Repeat, exactly as written, the lines of the records below from the first through the line with "Glutathione export via", but none past it.

++++

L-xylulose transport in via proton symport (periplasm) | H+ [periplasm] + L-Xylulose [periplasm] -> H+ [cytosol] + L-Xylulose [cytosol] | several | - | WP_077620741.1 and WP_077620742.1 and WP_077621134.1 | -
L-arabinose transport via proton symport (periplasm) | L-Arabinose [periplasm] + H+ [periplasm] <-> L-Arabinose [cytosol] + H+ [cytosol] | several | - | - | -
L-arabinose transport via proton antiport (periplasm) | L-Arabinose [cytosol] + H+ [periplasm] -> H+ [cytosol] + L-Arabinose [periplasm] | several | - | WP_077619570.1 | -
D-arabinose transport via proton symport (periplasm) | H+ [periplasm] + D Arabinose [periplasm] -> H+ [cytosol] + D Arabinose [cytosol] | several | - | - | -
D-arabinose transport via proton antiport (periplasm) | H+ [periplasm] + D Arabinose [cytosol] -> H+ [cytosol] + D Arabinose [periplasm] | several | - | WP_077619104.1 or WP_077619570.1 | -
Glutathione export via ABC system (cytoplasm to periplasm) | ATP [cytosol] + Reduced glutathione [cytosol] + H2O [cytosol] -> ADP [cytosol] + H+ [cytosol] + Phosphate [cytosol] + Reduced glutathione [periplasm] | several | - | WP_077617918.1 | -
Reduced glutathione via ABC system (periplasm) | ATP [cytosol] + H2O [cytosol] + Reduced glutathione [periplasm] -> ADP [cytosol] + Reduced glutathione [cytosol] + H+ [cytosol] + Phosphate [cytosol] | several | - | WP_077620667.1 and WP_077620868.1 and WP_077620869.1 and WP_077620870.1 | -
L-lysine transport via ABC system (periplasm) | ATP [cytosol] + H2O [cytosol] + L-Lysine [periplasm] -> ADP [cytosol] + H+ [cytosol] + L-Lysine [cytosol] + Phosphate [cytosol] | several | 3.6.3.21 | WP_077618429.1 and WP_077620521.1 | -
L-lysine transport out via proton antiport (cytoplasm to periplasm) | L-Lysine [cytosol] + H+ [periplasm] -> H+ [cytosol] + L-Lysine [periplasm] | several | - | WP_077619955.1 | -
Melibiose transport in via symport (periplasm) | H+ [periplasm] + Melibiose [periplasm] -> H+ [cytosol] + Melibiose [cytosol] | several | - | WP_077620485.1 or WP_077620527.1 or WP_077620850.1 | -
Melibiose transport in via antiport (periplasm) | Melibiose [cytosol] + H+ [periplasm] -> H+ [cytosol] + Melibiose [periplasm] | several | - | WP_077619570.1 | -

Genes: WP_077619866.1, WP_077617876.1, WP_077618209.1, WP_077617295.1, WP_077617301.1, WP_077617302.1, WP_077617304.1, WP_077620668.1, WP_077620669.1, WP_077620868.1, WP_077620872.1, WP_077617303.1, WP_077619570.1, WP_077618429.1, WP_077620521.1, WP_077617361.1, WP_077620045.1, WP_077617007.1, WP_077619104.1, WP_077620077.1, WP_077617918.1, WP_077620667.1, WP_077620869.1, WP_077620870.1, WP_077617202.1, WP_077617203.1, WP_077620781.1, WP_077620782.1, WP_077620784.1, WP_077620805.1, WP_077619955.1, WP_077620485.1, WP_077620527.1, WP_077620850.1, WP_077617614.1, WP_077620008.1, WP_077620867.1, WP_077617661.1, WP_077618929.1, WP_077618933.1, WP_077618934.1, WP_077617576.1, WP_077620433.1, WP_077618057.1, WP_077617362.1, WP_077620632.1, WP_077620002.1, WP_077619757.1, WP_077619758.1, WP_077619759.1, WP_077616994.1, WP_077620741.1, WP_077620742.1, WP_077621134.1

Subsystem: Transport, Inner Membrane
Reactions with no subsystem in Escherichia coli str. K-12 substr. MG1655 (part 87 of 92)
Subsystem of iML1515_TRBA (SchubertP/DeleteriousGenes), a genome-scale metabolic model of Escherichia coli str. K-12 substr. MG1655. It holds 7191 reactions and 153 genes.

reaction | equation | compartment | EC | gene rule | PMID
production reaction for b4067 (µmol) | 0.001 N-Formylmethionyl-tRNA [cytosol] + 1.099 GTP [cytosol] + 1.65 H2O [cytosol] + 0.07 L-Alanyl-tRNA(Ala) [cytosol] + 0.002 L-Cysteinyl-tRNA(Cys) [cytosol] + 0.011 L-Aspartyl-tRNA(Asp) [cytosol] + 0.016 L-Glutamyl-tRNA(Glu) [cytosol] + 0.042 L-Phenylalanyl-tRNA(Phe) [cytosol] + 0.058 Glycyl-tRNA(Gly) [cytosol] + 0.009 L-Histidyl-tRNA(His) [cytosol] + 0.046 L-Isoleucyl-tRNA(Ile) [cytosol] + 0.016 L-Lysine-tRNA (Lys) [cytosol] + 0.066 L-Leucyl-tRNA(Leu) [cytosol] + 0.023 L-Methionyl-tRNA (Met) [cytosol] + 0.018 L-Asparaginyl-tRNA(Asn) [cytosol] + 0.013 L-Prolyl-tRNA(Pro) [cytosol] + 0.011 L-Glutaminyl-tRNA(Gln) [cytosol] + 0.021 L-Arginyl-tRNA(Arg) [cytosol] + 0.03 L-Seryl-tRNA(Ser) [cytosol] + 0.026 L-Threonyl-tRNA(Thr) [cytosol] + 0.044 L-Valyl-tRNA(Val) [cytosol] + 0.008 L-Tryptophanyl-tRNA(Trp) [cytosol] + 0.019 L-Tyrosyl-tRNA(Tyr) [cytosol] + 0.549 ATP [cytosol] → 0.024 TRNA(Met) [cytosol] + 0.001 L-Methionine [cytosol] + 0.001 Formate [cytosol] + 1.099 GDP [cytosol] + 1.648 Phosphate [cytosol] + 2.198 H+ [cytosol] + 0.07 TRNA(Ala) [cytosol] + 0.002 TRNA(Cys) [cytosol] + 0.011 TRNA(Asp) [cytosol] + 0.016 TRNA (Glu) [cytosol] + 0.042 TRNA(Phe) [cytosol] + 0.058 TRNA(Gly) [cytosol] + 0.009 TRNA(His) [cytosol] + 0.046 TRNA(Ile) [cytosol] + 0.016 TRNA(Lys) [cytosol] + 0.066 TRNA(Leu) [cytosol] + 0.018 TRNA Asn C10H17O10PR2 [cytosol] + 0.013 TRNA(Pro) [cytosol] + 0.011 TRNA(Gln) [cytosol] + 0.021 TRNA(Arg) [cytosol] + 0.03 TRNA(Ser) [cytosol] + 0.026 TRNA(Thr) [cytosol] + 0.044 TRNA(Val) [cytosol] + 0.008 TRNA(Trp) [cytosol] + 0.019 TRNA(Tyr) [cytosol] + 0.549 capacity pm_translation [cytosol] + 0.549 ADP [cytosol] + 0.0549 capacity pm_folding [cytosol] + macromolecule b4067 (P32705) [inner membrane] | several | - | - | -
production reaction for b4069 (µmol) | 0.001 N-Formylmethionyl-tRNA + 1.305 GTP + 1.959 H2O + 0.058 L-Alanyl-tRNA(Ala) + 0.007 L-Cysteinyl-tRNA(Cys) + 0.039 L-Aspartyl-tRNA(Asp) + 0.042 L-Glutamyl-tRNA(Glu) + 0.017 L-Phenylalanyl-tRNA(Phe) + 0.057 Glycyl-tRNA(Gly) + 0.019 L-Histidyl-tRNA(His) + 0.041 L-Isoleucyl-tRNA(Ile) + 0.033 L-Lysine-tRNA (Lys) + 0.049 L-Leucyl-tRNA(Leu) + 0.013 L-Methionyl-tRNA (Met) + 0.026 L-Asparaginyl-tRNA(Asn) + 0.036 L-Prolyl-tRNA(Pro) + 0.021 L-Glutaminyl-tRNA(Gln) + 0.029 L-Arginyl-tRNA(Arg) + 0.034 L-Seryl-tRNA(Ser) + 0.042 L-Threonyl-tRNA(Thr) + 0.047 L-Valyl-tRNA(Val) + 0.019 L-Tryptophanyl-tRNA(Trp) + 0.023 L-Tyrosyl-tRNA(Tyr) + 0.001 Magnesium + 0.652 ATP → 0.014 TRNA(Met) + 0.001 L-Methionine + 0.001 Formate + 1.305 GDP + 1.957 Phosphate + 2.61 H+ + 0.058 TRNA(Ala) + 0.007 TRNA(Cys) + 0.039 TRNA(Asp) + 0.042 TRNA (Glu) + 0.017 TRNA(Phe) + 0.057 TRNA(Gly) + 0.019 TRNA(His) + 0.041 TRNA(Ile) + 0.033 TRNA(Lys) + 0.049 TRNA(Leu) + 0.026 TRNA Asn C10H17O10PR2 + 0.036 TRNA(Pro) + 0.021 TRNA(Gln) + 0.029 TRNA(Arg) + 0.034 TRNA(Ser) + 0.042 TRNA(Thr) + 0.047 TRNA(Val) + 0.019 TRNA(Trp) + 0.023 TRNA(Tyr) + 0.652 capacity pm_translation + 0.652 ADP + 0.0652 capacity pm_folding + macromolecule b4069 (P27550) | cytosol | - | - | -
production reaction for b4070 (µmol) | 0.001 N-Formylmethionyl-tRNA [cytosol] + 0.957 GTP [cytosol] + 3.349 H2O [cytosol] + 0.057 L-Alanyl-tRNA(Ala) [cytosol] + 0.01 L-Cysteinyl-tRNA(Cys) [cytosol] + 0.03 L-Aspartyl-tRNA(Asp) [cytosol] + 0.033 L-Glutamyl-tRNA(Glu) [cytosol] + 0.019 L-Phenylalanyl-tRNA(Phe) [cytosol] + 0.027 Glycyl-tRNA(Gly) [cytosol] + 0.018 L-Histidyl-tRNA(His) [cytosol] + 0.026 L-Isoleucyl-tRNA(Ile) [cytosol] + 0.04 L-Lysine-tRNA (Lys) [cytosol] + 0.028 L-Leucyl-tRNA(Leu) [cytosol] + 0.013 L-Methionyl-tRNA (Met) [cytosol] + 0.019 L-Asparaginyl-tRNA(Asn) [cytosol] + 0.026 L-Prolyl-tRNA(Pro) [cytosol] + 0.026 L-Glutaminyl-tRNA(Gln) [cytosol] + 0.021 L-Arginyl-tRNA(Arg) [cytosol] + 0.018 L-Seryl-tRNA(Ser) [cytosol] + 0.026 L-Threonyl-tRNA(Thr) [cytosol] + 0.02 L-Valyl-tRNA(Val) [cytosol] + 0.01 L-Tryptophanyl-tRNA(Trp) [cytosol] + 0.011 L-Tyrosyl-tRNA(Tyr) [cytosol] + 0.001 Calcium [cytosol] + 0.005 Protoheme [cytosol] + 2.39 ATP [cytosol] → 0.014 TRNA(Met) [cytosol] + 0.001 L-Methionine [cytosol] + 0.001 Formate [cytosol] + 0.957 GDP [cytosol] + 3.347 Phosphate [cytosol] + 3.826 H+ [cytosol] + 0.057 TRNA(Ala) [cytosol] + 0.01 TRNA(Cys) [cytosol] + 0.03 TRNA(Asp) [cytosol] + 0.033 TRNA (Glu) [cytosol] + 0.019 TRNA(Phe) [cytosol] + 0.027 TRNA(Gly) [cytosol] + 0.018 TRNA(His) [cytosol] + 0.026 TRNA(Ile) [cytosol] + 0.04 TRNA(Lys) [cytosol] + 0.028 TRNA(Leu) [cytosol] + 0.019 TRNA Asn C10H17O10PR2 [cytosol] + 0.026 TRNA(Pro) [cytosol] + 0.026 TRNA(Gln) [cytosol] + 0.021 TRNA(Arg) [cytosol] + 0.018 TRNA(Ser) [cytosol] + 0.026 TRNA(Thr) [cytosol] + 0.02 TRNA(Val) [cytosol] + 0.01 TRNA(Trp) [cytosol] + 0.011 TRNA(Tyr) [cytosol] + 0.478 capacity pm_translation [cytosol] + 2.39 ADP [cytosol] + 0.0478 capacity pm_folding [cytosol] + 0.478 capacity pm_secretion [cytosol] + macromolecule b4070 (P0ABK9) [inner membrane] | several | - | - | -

++++

_Response_.
L-xylulose transport in via proton symport (periplasm) | H+ [periplasm] + L-Xylulose [periplasm] -> H+ [cytosol] + L-Xylulose [cytosol] | several | - | WP_077620741.1 and WP_077620742.1 and WP_077621134.1 | -
L-arabinose transport via proton symport (periplasm) | L-Arabinose [periplasm] + H+ [periplasm] <-> L-Arabinose [cytosol] + H+ [cytosol] | several | - | - | -
L-arabinose transport via proton antiport (periplasm) | L-Arabinose [cytosol] + H+ [periplasm] -> H+ [cytosol] + L-Arabinose [periplasm] | several | - | WP_077619570.1 | -
D-arabinose transport via proton symport (periplasm) | H+ [periplasm] + D Arabinose [periplasm] -> H+ [cytosol] + D Arabinose [cytosol] | several | - | - | -
D-arabinose transport via proton antiport (periplasm) | H+ [periplasm] + D Arabinose [cytosol] -> H+ [cytosol] + D Arabinose [periplasm] | several | - | WP_077619104.1 or WP_077619570.1 | -
Glutathione export via ABC system (cytoplasm to periplasm) | ATP [cytosol] + Reduced glutathione [cytosol] + H2O [cytosol] -> ADP [cytosol] + H+ [cytosol] + Phosphate [cytosol] + Reduced glutathione [periplasm] | several | - | WP_077617918.1 | -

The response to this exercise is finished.